# WHAT YOU NEED TO DO
Copy exactly the lines of the records below, and only those lines, beginning with the line that contains "DNM1 (129215367): dynamin" and ending with the line that contains "129207801: TGF-beta receptor".

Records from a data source
========================

Photosynthesis > photophosphorylation > ATP synthase complex > membrane CF0 subcomplex > subunit c
Beta vulgaris subsp. vulgaris, MapMan bin assignment (MapMan store resource 534)

Identifier: 1.1.9.1.4
Parent terms: is a Photosynthesis > photophosphorylation > ATP synthase complex > membrane CF0 subcomplex

Genes assigned to this bin (2):
- bv_038090_xsdg
- alg63276.1
Amino acid metabolism > biosynthesis > aspartate family > asparagine
Micromonas commoda, MapMan bin assignment (PLAZA 5.0)

Identifier: 4.1.2.1
Parent terms: is a Amino acid metabolism > biosynthesis > aspartate family
Child terms with annotated genes: Amino acid metabolism > biosynthesis > aspartate family > asparagine > glutamine-dependent asparagine synthetase (2); Amino acid metabolism > biosynthesis > aspartate family > asparagine > omega-amidase (1)

Amino acid metabolism > biosynthesis > aspartate family > asparagine > glutamine-dependent asparagine synthetase (2):
- MCO01G357
- MCO07G176

Amino acid metabolism > biosynthesis > aspartate family > asparagine > omega-amidase (1):
MCO05G194
## Genes
  PIP5K1C (129197225): 1-phosphatidylinositol-4-phosphate 5-kinase [K00889; EC 2.7.1.68]
  PIP5K1A (129197530): 1-phosphatidylinositol-4-phosphate 5-kinase [K00889; EC 2.7.1.68]
  PIP5K1B (129199803): 1-phosphatidylinositol-4-phosphate 5-kinase [K00889; EC 2.7.1.68]
  GRK1 (129197915): rhodopsin kinase [K00909; EC 2.7.11.14]
  GRK7 (129210311): rhodopsin kinase [K00909; EC 2.7.11.14]
  GRK2 (129207406): beta-adrenergic-receptor kinase [K00910; EC 2.7.11.15]
  GRK3 (129213686): beta-adrenergic-receptor kinase [K00910; EC 2.7.11.15]
  PLD1 (129209850): phospholipase D1/2 [K01115; EC 3.1.4.4]
  DNM3 (129209284): dynamin 1/3 [K01528; EC 3.6.5.5]
  DNM1 (129215367): dynamin 1/3 [K01528; EC 3.6.5.5]
  HRAS (129207498): GTPase HRas [K02833]
  TRAF6 (129206658): TNF receptor-associated factor 6 [K03175; EC 2.3.2.27]
  HSPA8 (129196118): heat shock 70kDa protein 1/6/8 [K03283]
  129200405: C-X-C chemokine receptor type 4 [K04189]
  CXCR4 (129208312): C-X-C chemokine receptor type 4 [K04189]
  PARD3 (129202920): partitioning defective protein 3 [K04237]
  EGFR (129202464): epidermal growth factor receptor [K04361; EC 2.7.10.1]
  PDGFRA (129205755): platelet-derived growth factor receptor alpha [K04363; EC 2.7.10.1]
  TGFBR2 (129202435): TGF-beta receptor type-2 [K04388; EC 2.7.11.30]
  129207801: TGF-beta receptor type-2 [K04388; EC 2.7.11.30]
  CDC42 (129215749): cell division control protein 42 [K04393]
  ARRB1 (129213877): beta-arrestin [K04439]
  SMAD2 (129199480): mothers against decapentaplegic homolog 2 [K04500]
  RHOA (129211208): Ras homolog gene family, member A [K04513]
  CLTB (129212611): clathrin light chain B [K04645]
  CLTCL1 (129213700): clathrin heavy chain [K04646]
  CLTC (129215224): clathrin heavy chain [K04646]
  TGFBR1 (129202176): TGF-beta receptor type-1 [K04674; EC 2.7.11.30]
  SMURF1 (129213126): E3 ubiquitin ligase SMURF1/2 [K04678; EC 2.3.2.26]
  SMURF2 (129214497): E3 ubiquitin ligase SMURF1/2 [K04678; EC 2.3.2.26]
  ZFYVE16 (129199285): MAD, mothers against decapentaplegic interacting protein [K04679]
  ZFYVE9 (129209176): MAD, mothers against decapentaplegic interacting protein [K04679]
  CBL (129196228): E3 ubiquitin-protein ligase CBL [K04707; EC 2.3.2.27]
  129208056: C-X-C chemokine receptor type 2 [K05050]
  IL2RB (129201765): interleukin 2 receptor beta [K05069]
  IGF1R (129210823): insulin-like growth factor 1 receptor [K05087; EC 2.7.10.1]
  FGFR2 (129208638): fibroblast growth factor receptor 2 [K05093; EC 2.7.10.1]
  FGFR3 (129205966): fibroblast growth factor receptor 3 [K05094; EC 2.7.10.1]
  FGFR4 (129212919): fibroblast growth factor receptor 4 [K05095; EC 2.7.10.1]
  ITCH (129214019): E3 ubiquitin-protein ligase Itchy [K05632; EC 2.3.2.26]
  SRC (129214249): tyrosine-protein kinase Src [K05704; EC 2.7.10.2]
  GIT1 (129215201): G protein-coupled receptor kinase interactor 1 [K05737]
  ARPC5 (129209601): actin related protein 2/3 complex, subunit 5 [K05754]
  ARPC4 (129211259): actin related protein 2/3 complex, subunit 4 [K05755]
  ARPC1A (129213128): actin related protein 2/3 complex, subunit 1A/1B [K05757]
  129213129: actin related protein 2/3 complex, subunit 1A/1B [K05757]
  ARPC2 (129207763): actin related protein 2/3 complex, subunit 2 [K05758]
  PRKCI (129209762): atypical protein kinase C iota type [K06069; EC 2.7.11.13]
  PARD6G (129203679): partitioning defective protein 6 [K06093]
  129212360: partitioning defective protein 6 [K06093]
  PARD6B (129214242): partitioning defective protein 6 [K06093]
  CAV1 (129203978): caveolin 1 [K06278]
  TFRC (129209920): transferrin receptor [K06503]
  IGF2R (129205415): insulin-like growth factor 2 receptor [K06564]
  MDM2 (129214700): E3 ubiquitin-protein ligase Mdm2 [K06643; EC 2.3.2.27]
  RAB4A (129204415): Ras-related protein Rab-4A [K07879]
  RAB5A (129202139): Ras-related protein Rab-5A [K07887]
  RAB5B (129198114): Ras-related protein Rab-5B [K07888]
  RAB5C (129195421): Ras-related protein Rab-5C [K07889]
  RAB7A (129211396): Ras-related protein Rab-7A [K07897; EC 3.6.5.2]
  RAB8A (129197272): Ras-related protein Rab-8A [K07901]
  RAB10 (129204404): Ras-related protein Rab-10 [K07903]
  129197837: Ras-related protein Rab-11A [K07904]
  RAB11A (129210698): Ras-related protein Rab-11A [K07904]
  ARF1 (129202358): ADP-ribosylation factor 1/2 [K07937]
  ARF3 (129198206): ADP-ribosylation factor 3 [K07938]
  ARF4 (129211573): ADP-ribosylation factor 4 [K07939]
  ARF5 (129211047): ADP-ribosylation factor 5 [K07940]
  ARF6 (129206508): ADP-ribosylation factor 6 [K07941]
  GRK4 (129206389): G protein-coupled receptor kinase [K08291; EC 2.7.11.16]
  GRK5 (129208547): G protein-coupled receptor kinase [K08291; EC 2.7.11.16]
  GRK6 (129212727): G protein-coupled receptor kinase [K08291; EC 2.7.11.16]
  DNAJC6 (129209265): DnaJ homolog subfamily C member 6 [K09526]
  CAPZA1 (129196301): F-actin-capping protein subunit alpha [K10364]
  CAPZA2 (129209889): F-actin-capping protein subunit alpha [K10364]
  CAPZB (129215706): F-actin-capping protein subunit beta [K10365]
  KIF5B (129202460): kinesin family member 5 (plus-end-directed kinesin ATPase) [K10396; EC 5.6.1.3]
  KIF5C (129208179): kinesin family member 5 (plus-end-directed kinesin ATPase) [K10396; EC 5.6.1.3]
  NEDD4 (129210684): E3 ubiquitin-protein ligase NEDD4 [K10591; EC 2.3.2.26]
  SH3GL1 (129197134): endophilin-A [K11247]
  SH3GL2 (129199540): endophilin-A [K11247]
  SH3GL3 (129210892): endophilin-A [K11247]
  SH3GLB1 (129209449): endophilin-B1 [K11248]
  AP2A2 (129206513): AP-2 complex subunit alpha [K11824]
  AP2B1 (129215027): AP-2 complex subunit beta-1 [K11825]
  AP2M1 (129209917): AP-2 complex subunit mu-1 [K11826]
  USP8 (129211039): ubiquitin carboxyl-terminal hydrolase 8 [K11839; EC 3.4.19.12]
  STAMBP (129196647): STAM-binding protein [K11866; EC 3.4.19.12]
  HGS (129214574): hepatocyte growth factor-regulated tyrosine kinase substrate [K12182]
  TSG101 (129207571): ESCRT-I complex subunit TSG101 [K12183]
  VPS28 (129203459): ESCRT-I complex subunit VPS28 [K12184]
  VPS37A (129205719): ESCRT-I complex subunit VPS37 [K12185]
  VPS37C (129207364): ESCRT-I complex subunit VPS37 [K12185]
  VPS37B (129213796): ESCRT-I complex subunit VPS37 [K12185]
  SNF8 (129195561): ESCRT-II complex subunit VPS22 [K12188]
  VPS36 (129213836): ESCRT-II complex subunit VPS36 [K12190]
  CHMP2A (129198848): charged multivesicular body protein 2A [K12191]
  CHMP6 (129214797): charged multivesicular body protein 6 [K12195]
  CHMP1B (129211740): charged multivesicular body protein 1 [K12197]
  CHMP1A (129212365): charged multivesicular body protein 1 [K12197]
  CHMP5 (129202212): charged multivesicular body protein 5 [K12198]
  PDCD6IP (129202149): programmed cell death 6-interacting protein [K12200]
  EHD2 (129198684): EH domain-containing protein 2 [K12469]
  SH3KBP1 (129204898): SH3 domain-containing kinase-binding protein 1 [K12470]
  EPN2 (129213175): epsin [K12471]
  EPN3 (129214536): epsin [K12471]
  EPS15L1 (129197181): epidermal growth factor receptor substrate 15 [K12472]
  EPS15 (129209322): epidermal growth factor receptor substrate 15 [K12472]
  DAB2 (129199510): disabled homolog 2 [K12475]
  EHD4 (129207007): EH domain-containing protein 4 [K12477]
  EEA1 (129206788): early endosome antigen 1 [K12478]
  VPS45 (129197678): vacuolar protein sorting-associated protein 45 [K12479]
  RABEP1 (129215246): Rab GTPase-binding effector protein 1 [K12480]
  RBSN (129211465): rabenosyn-5 [K12481]
  RUFY2 (129208907): RUN and FYVE domain-containing protein 1/2 [K12482]
  RUFY1 (129212555): RUN and FYVE domain-containing protein 1/2 [K12482]
  RAB11FIP2 (129208555): Rab11 family-interacting protein 1/2/5 [K12484]
  SMAP2 (129195806): stromal membrane-associated protein [K12486]
  SMAP1 (129204112): stromal membrane-associated protein [K12486]
  GIT2 (129213968): G protein-coupled receptor kinase interactor 2 [K12487]
  ASAP3 (129195926): Arf-GAP with SH3 domain, ANK repeat and PH domain-containing protein [K12488]
  ASAP1 (129202809): Arf-GAP with SH3 domain, ANK repeat and PH domain-containing protein [K12488]
  ASAP2 (129204344): Arf-GAP with SH3 domain, ANK repeat and PH domain-containing protein [K12488]
  129214453: Arf-GAP with SH3 domain, ANK repeat and PH domain-containing protein [K12488]
  ACAP2 (129209847): Arf-GAP with coiled-coil, ANK repeat and PH domain-containing protein [K12489]
  ACAP3 (129215808): Arf-GAP with coiled-coil, ANK repeat and PH domain-containing protein [K12489]
  ARAP3 (129212814): Arf-GAP with Rho-GAP domain, ANK repeat and PH domain-containing protein 3 [K12490]
  AGAP3 (129202245): Arf-GAP with GTPase, ANK repeat and PH domain-containing protein 1/3/4/5/6/9/11 [K12491]
  AGAP1 (129208015): Arf-GAP with GTPase, ANK repeat and PH domain-containing protein 1/3/4/5/6/9/11 [K12491]
  ARFGAP1 (129214018): ADP-ribosylation factor GTPase-activating protein 1 [K12492]
  ARFGAP2 (129206939): ADP-ribosylation factor GTPase-activating protein 2/3 [K12493]
  ARFGAP3 (129210172): ADP-ribosylation factor GTPase-activating protein 2/3 [K12493]
  PSD3 (129199196): PH and SEC7 domain-containing protein [K12494]
  PSD (129208564): PH and SEC7 domain-containing protein [K12494]
  PSD2 (129212829): PH and SEC7 domain-containing protein [K12494]
  IQSEC3 (129202531): IQ motif and SEC7 domain-containing protein [K12495]
  IQSEC1 (129211241): IQ motif and SEC7 domain-containing protein [K12495]
  CAV2 (129201640): caveolin 2 [K12958]
  CAV3 (129211339): caveolin 3 [K12959]
  NEDD4L (129199988): E3 ubiquitin-protein ligase NEDD4-like [K13305; EC 2.3.2.26]
  CHMP7 (129196676): charged multivesicular body protein 7 [K15053]
  ACTR2 (129205216): actin-related protein 2 [K17260]
  SNX4 (129208105): sorting nexin-4 [K17919]
  ARAP1 (129196561): Arf-GAP with Rho-GAP domain, ANK repeat and PH domain-containing protein 1 [K18439]
  129200227: Arf-GAP with Rho-GAP domain, ANK repeat and PH domain-containing protein 1 [K18439]
  ARAP2 (129206001): Arf-GAP with Rho-GAP domain, ANK repeat and PH domain-containing protein 2 [K18440]
  CYTH4 (129200071): cytohesin [K18441]
  CYTH2 (129200584): cytohesin [K18441]
  CYTH3 (129213254): cytohesin [K18441]
  CYTH1 (129214666): cytohesin [K18441]
  ARFGEF1 (129202594): brefeldin A-inhibited guanine nucleotide-exchange protein [K18442]
  ARFGEF2 (129214068): brefeldin A-inhibited guanine nucleotide-exchange protein [K18442]
  GBF1 (129208563): Golgi-specific brefeldin A-resistance guanine nucleotide exchange factor 1 [K18443]
  WASHC1 (129202548): WASH complex subunit 1 [K18461]
  129208920: WASH complex subunit 2 [K18462]
  WASHC3 (129196240): WASH complex subunit 3 [K18463]
  WASHC5 (129202047): WASH complex subunit 5 [K18464]
  WASHC4 (129214578): WASH complex subunit 4 [K18465]
  VPS26B (129196057): vacuolar protein sorting-associated protein 26A/B [K18466]
  VPS26A (129208496): vacuolar protein sorting-associated protein 26A/B [K18466]
  129213859: vacuolar protein sorting-associated protein 29 [K18467]
  VPS29 (129213913): vacuolar protein sorting-associated protein 29 [K18467]
  VPS35 (129212350): vacuolar protein sorting-associated protein 35 [K18468]
  ACTR3B (129203808): actin-related protein 3 [K18584]
  ACTR3 (129208096): actin-related protein 3 [K18584]
  PRKCZ (129215950): atypical protein kinase C zeta type [K18952; EC 2.7.11.13]
  SPART (129199435): spartin [K19366]
  SPG21 (129210570): maspardin [K19367]
  WIPF2 (129195576): WAS/WASL-interacting protein [K19475]
  WIPF3 (129203064): WAS/WASL-interacting protein [K19475]
  WIPF1 (129207931): WAS/WASL-interacting protein [K19475]
  IST1 (129212089): vacuolar protein sorting-associated protein IST1 [K19476]
  SH3GLB2 (129215495): endophilin-B2 [K21269]
  DNM2 (129198530): dynamin 2 [K23484; EC 3.6.5.5]
  SMAD3 (129210914): mothers against decapentaplegic homolog 3 [K23605]
  WASL (129215206): neural Wiskott-Aldrich syndrome protein [K23612]
  CHMP4C (129203772): charged multivesicular body protein 4C [K24782]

========================

# RESPONSE AREA
  DNM1 (129215367): dynamin 1/3 [K01528; EC 3.6.5.5]
  HRAS (129207498): GTPase HRas [K02833]
  TRAF6 (129206658): TNF receptor-associated factor 6 [K03175; EC 2.3.2.27]
  HSPA8 (129196118): heat shock 70kDa protein 1/6/8 [K03283]
  129200405: C-X-C chemokine receptor type 4 [K04189]
  CXCR4 (129208312): C-X-C chemokine receptor type 4 [K04189]
  PARD3 (129202920): partitioning defective protein 3 [K04237]
  EGFR (129202464): epidermal growth factor receptor [K04361; EC 2.7.10.1]
  PDGFRA (129205755): platelet-derived growth factor receptor alpha [K04363; EC 2.7.10.1]
  TGFBR2 (129202435): TGF-beta receptor type-2 [K04388; EC 2.7.11.30]
  129207801: TGF-beta receptor type-2 [K04388; EC 2.7.11.30]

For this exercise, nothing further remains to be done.